I could tell the nurses at the station were observing, but were trying to look occupied.  I walked over to them and told them it was time.  One of them went to get the doctor to go over the paperwork that I needed to sign saying that I was giving them authorization.  I signed everything with tears running down my cheeks and went over to his parents who were still standing outside the door.  I gave them both hugs and headed to the waiting room.  I was in my mother's car by 9:52 a.m.  His time of death was 9:57 a.m., June 8, 1999.

 

 

 

 

 

CHAPTER FORTY EIGHT

 

 

             

              People have always amazed me as to their reactions when you don't perform up to their expectations.  They want to tell you to jump but they get upset when you're not jumping high enough.  I've learned to stop trying to meet their expectations and live up to my own.  My actions didn't have to please everyone around me because, at the end of the day, I'm the one who had to live with myself and my decisions.

             
The time from his death to the funeral went by so fast.  My co-workers collected almost four hundred dollars to help with funeral expenses.  His parents had a bit set aside, but not enough to cover everything.  I donated what I had in savings, which was mostly what I had received as graduation gifts and the little bit left over that my father had given me.  Our friends did a car wash, but that raked in about a little less than two hundred dollars.  I took a loan out from my parents for the balance with repayment promised in small monthly increments until I could get it all taken care of, which would take me a couple of years with a baby on the way.

             
I didn't go to view his body at the mortuary.  I had enough of seeing him lifeless and that wasn't my husband that was in the casket.  It was the shell he wore that was now made up by someone trying to make him look like he was sleeping instead of decaying.  At the funeral, I refused to walk past his open casket.  I just sat in my seat and waited for my family after paying their respects.  I did go and watch him be buried.  People wondered what was wrong with me as his widow because I hardly shed any tears throughout it all.

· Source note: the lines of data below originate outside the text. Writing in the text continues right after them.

UDP-N-acetyl-alpha-D-glucosamine biosynthesis in Neisseria gonorrhoeae (strain ATCC 700825 / FA 1090)

Class: Nucleotide-sugar biosynthesis

Sub-pathway: N-acetyl-alpha-D-glucosamine 1-phosphate from alpha-D-glucosamine 6-phosphate (route II)
Step 2 of 2: Bifunctional protein GlmU, gene glmU (NGO_2053), UniProt Q5F577, EC 2.7.7.23, 2.3.1.157
  alpha-D-glucosamine 1-phosphate + acetyl-CoA = N-acetyl-alpha-D-glucosamine 1-phosphate + CoA + H(+) [RHEA:13725]
  N-acetyl-alpha-D-glucosamine 1-phosphate + UTP + H(+) = UDP-N-acetyl-alpha-D-glucosamine + diphosphate [RHEA:13509]
  Cofactors: Mg(2+)
  Location: Cytoplasm
  Evidence for the pathway: by sequence model

Sub-pathway: UDP-N-acetyl-alpha-D-glucosamine from N-acetyl-alpha-D-glucosamine 1-phosphate
Step 1 of 1: Bifunctional protein GlmU, gene glmU (NGO_2053), UniProt Q5F577, EC 2.7.7.23, 2.3.1.157
  alpha-D-glucosamine 1-phosphate + acetyl-CoA = N-acetyl-alpha-D-glucosamine 1-phosphate + CoA + H(+) [RHEA:13725]
  N-acetyl-alpha-D-glucosamine 1-phosphate + UTP + H(+) = UDP-N-acetyl-alpha-D-glucosamine + diphosphate [RHEA:13509]
  Cofactors: Mg(2+)
  Location: Cytoplasm
  Function: Catalyzes the last two sequential reactions in the de novo biosynthetic pathway for UDP-N-acetylglucosamine (UDP-GlcNAc). The C-terminal domain catalyzes the transfer of acetyl group from acetyl coenzyme A to glucosamine-1-phosphate (GlcN-1-P) to produce N-acetylglucosamine-1-phosphate (GlcNAc-1-P), which is converted into UDP-GlcNAc by the transfer of uridine 5-monophosphate (from uridine 5-triphosphate), a reaction catalyzed by the N-terminal domain.
  Evidence for the pathway: by sequence model
Organism: Escherichia coli O127:H6 (strain E2348/69 / EPEC)

Sub-pathway: CMP-3-deoxy-D-manno-octulosonate from 3-deoxy-D-manno-octulosonate and CTP
Step 1 of 1: 3-deoxy-manno-octulosonate cytidylyltransferase, gene kdsB (E2348C_0911), UniProt B7UN04, EC 2.7.7.38
  3-deoxy-alpha-D-manno-oct-2-ulosonate + CTP = CMP-3-deoxy-beta-D-manno-octulosonate + diphosphate [RHEA:23448]
  Location: Cytoplasm
  Evidence for the pathway: by sequence model

Pathway: CMP-3-deoxy-D-manno-octulosonate biosynthesis (nucleotide-sugar biosynthesis) in Escherichia coli O127:H6 (strain E2348/69 / EPEC).
UDP-N-acetyl-alpha-D-glucosamine biosynthesis in Helicobacter pylori (strain P12)

Class: Nucleotide-sugar biosynthesis

Sub-pathway: N-acetyl-alpha-D-glucosamine 1-phosphate from alpha-D-glucosamine 6-phosphate (route II)
Step 2 of 2: Bifunctional protein GlmU, gene glmU (HPP12_0696), UniProt B6JLS1, EC 2.7.7.23, 2.3.1.157
  alpha-D-glucosamine 1-phosphate + acetyl-CoA = N-acetyl-alpha-D-glucosamine 1-phosphate + CoA + H(+) [RHEA:13725]
  N-acetyl-alpha-D-glucosamine 1-phosphate + UTP + H(+) = UDP-N-acetyl-alpha-D-glucosamine + diphosphate [RHEA:13509]
  Cofactors: Mg(2+)
  Location: Cytoplasm
  Evidence for the pathway: by sequence model

Sub-pathway: UDP-N-acetyl-alpha-D-glucosamine from N-acetyl-alpha-D-glucosamine 1-phosphate
Step 1 of 1: Bifunctional protein GlmU, gene glmU (HPP12_0696), UniProt B6JLS1, EC 2.7.7.23, 2.3.1.157
  alpha-D-glucosamine 1-phosphate + acetyl-CoA = N-acetyl-alpha-D-glucosamine 1-phosphate + CoA + H(+) [RHEA:13725]
  N-acetyl-alpha-D-glucosamine 1-phosphate + UTP + H(+) = UDP-N-acetyl-alpha-D-glucosamine + diphosphate [RHEA:13509]
  Cofactors: Mg(2+)
  Location: Cytoplasm
  Evidence for the pathway: by sequence model
UDP-N-acetyl-alpha-D-glucosamine biosynthesis in Salmonella typhi

Class: Nucleotide-sugar biosynthesis

Sub-pathway: N-acetyl-alpha-D-glucosamine 1-phosphate from alpha-D-glucosamine 6-phosphate (route II)
Step 2 of 2: Bifunctional protein GlmU, gene glmU (STY3916), UniProt Q8Z2Q3, EC 2.7.7.23, 2.3.1.157
  alpha-D-glucosamine 1-phosphate + acetyl-CoA = N-acetyl-alpha-D-glucosamine 1-phosphate + CoA + H(+) [RHEA:13725]
  N-acetyl-alpha-D-glucosamine 1-phosphate + UTP + H(+) = UDP-N-acetyl-alpha-D-glucosamine + diphosphate [RHEA:13509]
  Cofactors: Mg(2+)
  Location: Cytoplasm
  Evidence for the pathway: by sequence model

Sub-pathway: UDP-N-acetyl-alpha-D-glucosamine from N-acetyl-alpha-D-glucosamine 1-phosphate
Step 1 of 1: Bifunctional protein GlmU, gene glmU (STY3916), UniProt Q8Z2Q3, EC 2.7.7.23, 2.3.1.157
  alpha-D-glucosamine 1-phosphate + acetyl-CoA = N-acetyl-alpha-D-glucosamine 1-phosphate + CoA + H(+) [RHEA:13725]
  N-acetyl-alpha-D-glucosamine 1-phosphate + UTP + H(+) = UDP-N-acetyl-alpha-D-glucosamine + diphosphate [RHEA:13509]
  Cofactors: Mg(2+)
  Location: Cytoplasm
  Function: Catalyzes the last two sequential reactions in the de novo biosynthetic pathway for UDP-N-acetylglucosamine (UDP-GlcNAc). The C-terminal domain catalyzes the transfer of acetyl group from acetyl coenzyme A to glucosamine-1-phosphate (GlcN-1-P) to produce N-acetylglucosamine-1-phosphate (GlcNAc-1-P), which is converted into UDP-GlcNAc by the transfer of uridine 5-monophosphate (from uridine 5-triphosphate), a reaction catalyzed by the N-terminal domain.
  Evidence for the pathway: by sequence model
CMP-3-deoxy-D-manno-octulosonate biosynthesis in Leptospira borgpetersenii serovar Hardjo-bovis (strain JB197)

Class: Nucleotide-sugar biosynthesis

Sub-pathway: CMP-3-deoxy-D-manno-octulosonate from 3-deoxy-D-manno-octulosonate and CTP
Step 1 of 1: 3-deoxy-manno-octulosonate cytidylyltransferase, gene kdsB (LBJ_0338), UniProt Q04VK9, EC 2.7.7.38
  3-deoxy-alpha-D-manno-oct-2-ulosonate + CTP = CMP-3-deoxy-beta-D-manno-octulosonate + diphosphate [RHEA:23448]
  Location: Cytoplasm
  Function: Activates KDO (a required 8-carbon sugar) for incorporation into bacterial lipopolysaccharide in Gram-negative bacteria.
  Evidence for the pathway: by sequence model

My eyes were extremely red and puffy from all of the crying I had done up to that point and my eyes we literally in pain from it.  In the words of Lisa Lisa, I was all cried out.  I worked my brain into overdrive to block it all.  I was barely able to listen to his obituary being read.  I was hardly paying attention, feeling as if I were in a daze.  I wasn't there to play a role.  I was trying to get myself through it.